The Return of the White Canons: The Modern Norbertines in Britain
by Aidan Nichols (Gracewing, £12.99 / €14.99)
Aidan Nichols is a Dominican friar, with a special interest in ecumenism, who has an established reputation as a writer on Catholic theology and culture. His latest book concerns the revival of the White Canons, the Canons Regular of Prémonstré or Norbertines, in England during the Victorian “second spring”.
The order, founded in 1120, had been one of the most important orders in medieval times, but times change, and Victorian England was a very different place for the Catholic Church.
Their medieval order’s success has been described by two historians: H. M. Colgin in 1950 and by Joseph A. Gribbin in 2012. The Norbertines were one of the principal monastic in institutions in the country, with offshoots elsewhere. Those were their days of glory.
The focus of this new book is to describe the “valiant efforts” to restore the order in Britain in modern times, with some success. Here in Ireland, as Nichols has to admit, the order had a more shadowed reputation.
They had come to Ireland in 1924, establishing themselves at the Abbey of the Holy Trinity in Co. Cavan. This did not end in glory at all. Nichols writes that in the closing decade of the twentieth century the reputation of Kilnacott was destroyed by the activities of the serial abuser Brendan Smyth.

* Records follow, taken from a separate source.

One subsystem of AGORA2 Escherichia coli O157 H7 str EC4009, a genome-scale metabolic model of Escherichia coli O157 H7 str EC4009, version 2.01: 77 reactions and 47 genes.

- 2,3-cyclic UMP(1-) + H2O → 3-UMP(2-) + H+ in the cytosol. 2,3-Cyclic UMP 3-nucleotidohydrolase (EC 3.1.4.16), encoded by EC4009_RS0117035.
- 2,3-Cyclic CMP + H2O → 3-cmp + H+ in the cytosol. 2,3-Cyclic CMP 3-nucleotidohydrolase (EC 3.1.4.16), encoded by EC4009_RS0117035.
- 2,3-Cyclic AMP + H2O → 3-AMP(2-) + H+ in the cytosol. 2,3-Cyclic AMP 3-nucleotidohydrolase (EC 3.1.4.16), encoded by EC4009_RS0117035.
- 2,3-Cyclic GMP + H2O → 3-GMP + H+ in the cytosol. 2,3-Cyclic GMP 3-nucleotidohydrolase (EC 3.1.4.16), encoded by EC4009_RS0117035.
- AMP + ATP ⇌ 2 ADP in the cytosol. Adenylate Kinase (EC 2.7.4.3), encoded by 702430.3.2178_17.peg.
- AMP + triphosphate(5-) ⇌ ADP + Diphosphate in the cytosol. adenylate kinase (Inorganic triphosphate) (EC 2.7.4.3), encoded by EC4009_RS0110865.
- AMP + GTP ⇌ ADP + GDP in the cytosol. Adentylate Kinase (GTP) (EC 2.7.4.10, 2.7.4.4), encoded by 702430.3.2178_17.peg.
- ATP → 3,5-cyclic AMP(1-) + Diphosphate in the cytosol. Adenylate Cyclase (EC 4.6.1.1), encoded by (EC4009_RS0105285 or EC4009_RS0101625) or (EC4009_RS0101625 or EC4009_RS0105285).
- ADPribose + H2O → AMP + 2 H+ + alpha-D-Ribose 5-phosphate in the cytosol. ADPribose Diphosphatase (EC 3.6.1.13), encoded by EC4009_RS0105215.
- AMP + H2O → Adenine + alpha-D-Ribose 5-phosphate in the cytosol. AMP nucleosidase (EC 3.2.2.4), encoded by EC4009_RS0120710.
- Adenine + H2O + H+ → Hypoxanthine + Ammonium in the cytosol. adenine deaminase (EC 3.5.4.2), encoded by EC4009_RS0111240.
- H2O + Hypoxanthine + NAD+ → H+ + NADH + Xanthine in the cytosol. hypoxanthine dehydrogenase (EC 1.17.1.4), encoded by EC4009_RS0123660 or EC4009_RS0119680 or EC4009_RS0119675 or EC4009_RS0119670.
- phosphate + xanthosine ⇌ alpha-D-Ribose 1-phosphate + Xanthine in the cytosol. Purine-Nucleoside Phosphorylase (Xanthosine) (EC 2.4.2.-, 2.4.2.1), encoded by EC4009_RS0116280.
- Adenosine + phosphate ⇌ Adenine + alpha-D-Ribose 1-phosphate in the cytosol. Purine-Nucleoside Phosphorylase (Adenosine) (EC 2.4.2.1), encoded by EC4009_RS0116280.
- P(1),P(4)-bis(5-adenosyl) tetraphosphate(4-) + H2O → 2 ADP + 2 H+ in the cytosol. Ap4A hydrolase (EC 3.6.1.41), encoded by EC4009_RS0115915.
- H2O + adenosine 3,5-bismonophosphate(4-) → AMP + phosphate in the cytosol. 3, 5-Bisphosphate Nucleotidase (EC 3.1.3.7, 3.1.3.97), encoded by EC4009_RS0117030.
- ATP + Cytidine → ADP + CMP + H+ in the cytosol. ATPcytidine 5-Phosphotransferase (EC 2.7.1.213, 2.7.1.48), encoded by EC4009_RS0103340.
- Cytidine + GTP → CMP + GDP + H+ in the cytosol. cytidine kinase (GTP) (EC 2.7.1.213, 2.7.1.48), encoded by EC4009_RS0103340.
- ATP + CMP ⇌ ADP + CDP in the cytosol. Cytidylate Kinase (CMP) (EC 2.7.4.14, 2.7.4.25), encoded by EC4009_RS0102280.
- AMP + CTP ⇌ ADP + CDP in the cytosol. adenylate kinase (CTP), encoded by 702430.3.2178_17.peg.
- ATP + CDP ⇌ ADP + CTP in the cytosol. Nucleoside-Diphosphate Kinase (ATP:CDP) (EC 2.7.4.6), encoded by EC4009_RS0124380.
- CTP + H2O + H+ → Ammonium + UTP in the cytosol. dCTP deaminase (EC 3.5.4.13), encoded by EC4009_RS0103335.
- ATP + Ammonium + UTP → ADP + CTP + 2 H+ + phosphate in the cytosol. CTP Synthase (NH3) (EC 6.3.4.2), encoded by EC4009_RS0112205.
- CTP + Reduced thioredoxin → dCTP + H2O + Oxidized thioredoxin in the cytosol. ribonucleoside-triphosphate reductase (CTP) (EC 1.17.4.2), encoded by EC4009_RS0116920.
- AMP + dCTP ⇌ ADP + dCDP in the cytosol. adenylate kinase (dCTP), encoded by 702430.3.2178_17.peg.
- ATP + dCMP ⇌ ADP + dCDP in the cytosol. Cytidylate Kinase (dCMP) (EC 2.7.4.13, 2.7.4.14, 2.7.4.25), encoded by EC4009_RS0102280.
- ATP + dCDP ⇌ ADP + dCTP in the cytosol. Nucleoside-Diphosphate Kinase (ATP:dCDP) (EC 2.7.4.6), encoded by EC4009_RS0124380.
- dCTP + H2O + H+ → dUTP + Ammonium in the cytosol. dCTP deaminase (EC 3.5.4.13), encoded by EC4009_RS0103335.
- AMP + dUTP ⇌ ADP + dUDP in the cytosol. adenylate kinase (dUTP), encoded by 702430.3.2178_17.peg.
- ATP + dUDP ⇌ ADP + dUTP in the cytosol. Nucleoside-Diphosphate Kinase (ATP:dUDP) (EC 2.7.4.6), encoded by EC4009_RS0124380.
- Cytidine + UTP → CMP + H+ + UDP in the cytosol. UTPcytidine 5-phosphotransferase (EC 2.7.1.48), encoded by EC4009_RS0103340.
- ATP + UDP ⇌ ADP + UTP in the cytosol. Nucleoside-Diphosphate Kinase (ATP:UDP) (EC 2.7.4.6), encoded by 702430.3.4852_16.peg.
- Reduced thioredoxin + UTP → dUTP + H2O + Oxidized thioredoxin in the cytosol. ribonucleoside-triphosphate reductase (UTP) (EC 1.17.4.2), encoded by EC4009_RS0116920.
- AMP + UTP ⇌ ADP + UDP in the cytosol. Uridine triphosphate:AMP phosphotransferase (EC 2.7.4.10), encoded by 702430.3.2178_17.peg.
- CDP + Reduced thioredoxin → dCDP + H2O + Oxidized thioredoxin in the cytosol. Ribonucleoside-Diphosphate Reductase (CDP) (EC 1.17.4.1), encoded by EC4009_RS0125810 or (EC4009_RS0103075 and EC4009_RS0103080 and EC4009_RS0103085) or EC4009_RS0125805.
- ATP + dGMP ⇌ ADP + dGDP in the cytosol. Deoxyguanylate Kinase (dGMP:ATP) (EC 2.7.4.12, 2.7.4.13, 2.7.4.8), encoded by EC4009_RS0108910 or EC4009_RS0109885.
- AMP + dGTP ⇌ ADP + dGDP in the cytosol. adenylate kinase (dGTP), encoded by 702430.3.2178_17.peg.
- ATP + dGDP ⇌ ADP + dGTP in the cytosol. Nucleoside-Diphosphate Kinase (ATP:dGDP) (EC 2.7.4.6), encoded by EC4009_RS0124380.
- ATP + Deoxyuridine → ADP + dUMP + H+ in the cytosol. Deoxyuridine Kinase (ATP:Deoxyuridine) (EC 2.7.1.145, 2.7.1.21), encoded by EC4009_RS0104025.
- dUMP + 5,10-Methylenetetrahydrofolate → 7,8-Dihydrofolate + dTMP in the cytosol. Thymidylate Synthase (EC 2.1.1.45), encoded by 702430.3.3957_20.peg.
- ATP + dTMP → ADP + dTDP in the cytosol. DTMP Kinase (EC 2.7.4.12, 2.7.4.13, 2.7.4.9), encoded by EC4009_RS0123315.
- AMP + dTTP ⇌ ADP + dTDP in the cytosol. adenylate kinase (dTTP), encoded by 702430.3.2178_17.peg.
- ATP + dTDP ⇌ ADP + dTTP in the cytosol. Nucleoside-Diphosphate Kinase (ATP:dTDP) (EC 2.7.4.6), encoded by EC4009_RS0124380.
- Deoxyuridine + phosphate ⇌ 2-Deoxy-D-ribose 1-phosphate + uracil in the cytosol. Deoxyuridine Phosphorylase (EC 2.4.2.1, 2.4.2.2, 2.4.2.3, 2.4.2.4), encoded by EC4009_RS0116280.
- Guanosine 3-diphosphate 5-triphosphate + H2O → H+ + phosphate + Guanosine 3,5-bis(diphosphate) in the cytosol. guanosine-5-triphosphate,3-diphosphate diphosphatase (EC 3.6.1.40), encoded by EC4009_RS0125055.
- H2O + Guanosine 3,5-bis(diphosphate) → GDP + Diphosphate in the cytosol. guanosine-3,5-bis(diphosphate) 3-diphosphatase (EC 3.1.7.2), encoded by EC4009_RS0109895 or EC4009_RS0112185.
- H2O + Inosine → Hypoxanthine + D-ribose in the cytosol. Inosine hydrolase (EC 3.2.2.8), encoded by EC4009_RS0116025 or EC4009_RS0122620.
- ATP + GDP ⇌ ADP + GTP in the cytosol. Nucleoside-Diphosphate Kinase (ATP:GDP) (EC 2.7.4.6), encoded by EC4009_RS0124380.
- dAMP(2-) + H2O → 2-deoxyadenosine + phosphate in the cytosol. 5-Nucleotidase (dAMP) (EC 3.1.3.5, 3.1.3.89), encoded by EC4009_RS0110895.
- 2-deoxyadenosine + H2O + H+ → Deoxyinosine + Ammonium in the cytosol. Deoxyadenosine Deaminase (EC 3.5.4.4), encoded by EC4009_RS0121040.
- AMP + H2O → Adenosine + phosphate in the cytosol. 5-Nucleotidase (AMP) (EC 3.1.3.5), encoded by EC4009_RS0110895.
- dGMP + H2O → Deoxyguanosine + phosphate in the cytosol. 5-Nucleotidase (dGMP) (EC 3.1.3.5, 3.1.3.89), encoded by EC4009_RS0110895.
- ADP + Reduced thioredoxin → dADP + H2O + Oxidized thioredoxin in the cytosol. Ribonucleoside-Diphosphate Reductase (ADP) (EC 1.17.4.1), encoded by EC4009_RS0125810 or (EC4009_RS0103085 and EC4009_RS0103080 and EC4009_RS0103075) or EC4009_RS0125805.
- AMP + dATP ⇌ ADP + dADP in the cytosol. adenylate kinase (dATP), encoded by 702430.3.2178_17.peg.
- dATP + GMP ⇌ dADP + GDP in the cytosol. guanylate kinase (GMPdATP) (EC 2.7.4.8), encoded by EC4009_RS0108910 or EC4009_RS0109885.
- ATP + dADP ⇌ ADP + dATP in the cytosol. Nucleoside-Diphosphate Kinase (ATP:dADP) (EC 2.7.4.6), encoded by EC4009_RS0124380.
- ATP + dAMP(2-) ⇌ ADP + dADP in the cytosol. ATP:AMP Phosphotransferase Ec:2.7.4.11, encoded by EC4009_RS0110865.
- GDP + Reduced thioredoxin → dGDP + H2O + Oxidized thioredoxin in the cytosol. Ribonucleoside-Diphosphate Reductase (GDP) (EC 1.17.4.1), encoded by EC4009_RS0125810 or (EC4009_RS0103085 and EC4009_RS0103080 and EC4009_RS0103075) or EC4009_RS0125805.
- Reduced thioredoxin + UDP → dUDP + H2O + Oxidized thioredoxin in the cytosol. Ribonucleoside-Diphosphate Reductase (UDP) (EC 1.17.4.1), encoded by EC4009_RS0125810 or (EC4009_RS0103080 and EC4009_RS0103085 and EC4009_RS0103075) or EC4009_RS0125805.
- ATP + Reduced thioredoxin → dATP + H2O + Oxidized thioredoxin in the cytosol. ribonucleoside-triphosphate reductase (ATP) (EC 1.17.4.2), encoded by EC4009_RS0116920.
- GTP + Reduced thioredoxin → dGTP + H2O + Oxidized thioredoxin in the cytosol. ribonucleoside-triphosphate reductase (GTP) (EC 1.17.4.2), encoded by EC4009_RS0116920.
- ATP + H+ + sulfate → 5-adenylyl sulfate(2-) + Diphosphate in the cytosol. Sulfate Adenylyltransferase (EC 2.7.7.4), encoded by 702430.3.2460_10.peg or 702430.3.2461_9.peg.
- 5-adenylyl sulfate(2-) + ATP → ADP + H+ + Phosphoadenosine phosphosulfate in the cytosol. Adenylyl-Sulfate Kinase (EC 2.7.1.25), encoded by 702430.3.2462.peg.
- ATP + Thymidine → ADP + dTMP + H+ in the cytosol. Thymidine Kinase (ATP:Thymidine) (EC 2.7.1.145, 2.7.1.21), encoded by EC4009_RS0104025.
- ATP + UMP ⇌ ADP + UDP in the cytosol. UMP Kinase (EC 2.7.4.14, 2.7.4.22, 2.7.4.4), no gene assigned.
- L-aspartate + GTP + IMP → N6-(1,2-Dicarboxyethyl)-AMP + GDP + 2 H+ + phosphate in the cytosol. Adenylosuccinate Synthase (EC 6.3.4.4), encoded by 702430.3.1870.peg.
- Cytidine + ITP(3-) → CMP + H+ + IDP(3-) in the cytosol. ITPcytidine 5-phosphotransferase (EC 2.7.4.14), encoded by EC4009_RS0102280.
- ATP + IDP(3-) ⇌ ADP + ITP(3-) in the cytosol. Nucleoside-Diphosphate Kinase (ATP:IDP) (EC 2.7.4.6), encoded by EC4009_RS0124380.
- ATP + GMP ⇌ ADP + GDP in the cytosol. Guanylate Kinase (GMP:ATP) (EC 2.7.4.8), encoded by EC4009_RS0108910 or EC4009_RS0109885.
- GMP + 2 H+ + NADPH → IMP + NADP+ + Ammonium in the cytosol. GMP Reductase (EC 1.7.1.7), encoded by 702430.3.3096.peg.
- H2O + IMP + NAD+ → H+ + NADH + Xanthosine 5-phosphate in the cytosol. IMP Dehydrogenase (EC 1.1.1.205), encoded by 702430.3.4865_19.peg.
- ATP + L-glutamine + H2O + Xanthosine 5-phosphate → AMP + L-glutamate + GMP + 2 H+ + Diphosphate in the cytosol. GMP Synthase (EC 6.3.5.2), encoded by 702430.3.4864_17.peg.
- GMP + H2O → Guanosine + phosphate in the cytosol. 5-Nucleotidase (GMP) (EC 3.1.3.5), encoded by EC4009_RS0110895.
- Guanosine + H2O → Guanine + D-ribose in the cytosol. Guanosine ribohydrolase (EC 3.2.2.1), encoded by EC4009_RS0122620 or EC4009_RS0116025.
- ATP + Guanosine → ADP + GMP + H+ in the cytosol. guanosine kinase (EC 2.7.1.73), encoded by EC4009_RS0110880.
- H2O + Xanthosine 5-phosphate → phosphate + xanthosine in the cytosol. 5-Nucleotidase (XMP) (EC 3.1.3.5), encoded by EC4009_RS0110895.
- H2O + xanthosine → D-ribose + Xanthine in the cytosol. Xanthosine hydrolase (EC 3.2.2.8), encoded by EC4009_RS0122620 or EC4009_RS0116025.

Subsystem: Nucleotide interconversion
(S)-propane-1,2-diol degradation in Klebsiella pneumoniae subsp. pneumoniae HS11286
Subsystem of Klebsiella_pneumoniae_subsp._pneumoniae_HS11286_Metacyc (JunGeng/Microbiota-D3), a genome-scale metabolic model of Klebsiella pneumoniae subsp. pneumoniae HS11286. It holds 5 reactions and 10 genes.

1. propionate kinase, EC 2.7.2.15
   ATP + propanoate <=> ADP + propanoyl phosphate  (system)
   Genes: KPHS_33000 [YP_005227600.1] or KPHS_37540 [YP_005228054.1]

2. phosphate propionyltransferase;phosphate propanoyltransferase, EC 2.3.1.222
   propanoyl-CoA + phosphate <=> CoA + propanoyl phosphate  (system)
   Genes: KPHS_37550 [YP_005228055.1] or KPHS_42750 [YP_005228575.1]
   Evidence: PMID 17158662

3. propanediol dehydratase, EC 4.2.1.28
   (S)-propane-1,2-diol => 1-propanal + H2O  (system)
   Genes: KPHS_42680 [YP_005228568.1] or KPHS_42690 [YP_005228569.1] or KPHS_42700 [YP_005228570.1]

4. propanal reductase;propionaldehyde reductase, EC 1.1.1.1
   1-propanal + NADH + H+ => NAD+ + propan-1-ol  (system)
   Genes: KPHS_22030 [YP_005226503.1] or KPHS_42800 [YP_005228580.1]
   Evidence: PMID 18937343

5. CoA-dependent propionaldehyde dehydrogenase;propanal dehydrogenase, EC 1.2.1.87
   CoA + 1-propanal + NAD+ <=> NADH + propanoyl-CoA + H+  (system)
   Genes: KPHS_42790 [YP_005228579.1]

Genes: KPHS_22030, KPHS_42800, KPHS_42790, KPHS_37550, KPHS_42750, KPHS_33000, KPHS_37540, KPHS_42680, KPHS_42690, KPHS_42700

This brought down a government in the Republic and tainted the standing of two Archbishops of Armagh.
Nichols says that though this was “a disaster for the fortunes of Prémonstré in Ireland, both north and south, the shadow of ill repute did not thankfully, extend beyond the Irish sea.”
That is not exact. There was evidence that Smyth had offended in Rhode Island, North Dakota, Boston, Wales and Italy. The offences in Providence, Rhode Island, were the subject of a later investigation and diocesan report.
This was certainly a dark shadow over the order whose long history are described in these pages. The crimes of a single man and the errors of a few administrators meant that all the good work done by the order in England since its return in 1872 had been affected. This is sad: the good they did and do over the centuries still needs to be celebrated.
Certainly they flourish elsewhere. Today the order, with about 1300 members, exists around the world, though it has faded in Britain, the British province has offshoots active elsewhere, not just in America, but perhaps more importantly in troubled India.
The White Canons work in many parishes helping to sustain the essential substructure of the Church. What they have done and continue to do on a global basis should be remembered and kept in mind rather the shadowed last days at Kilnacott.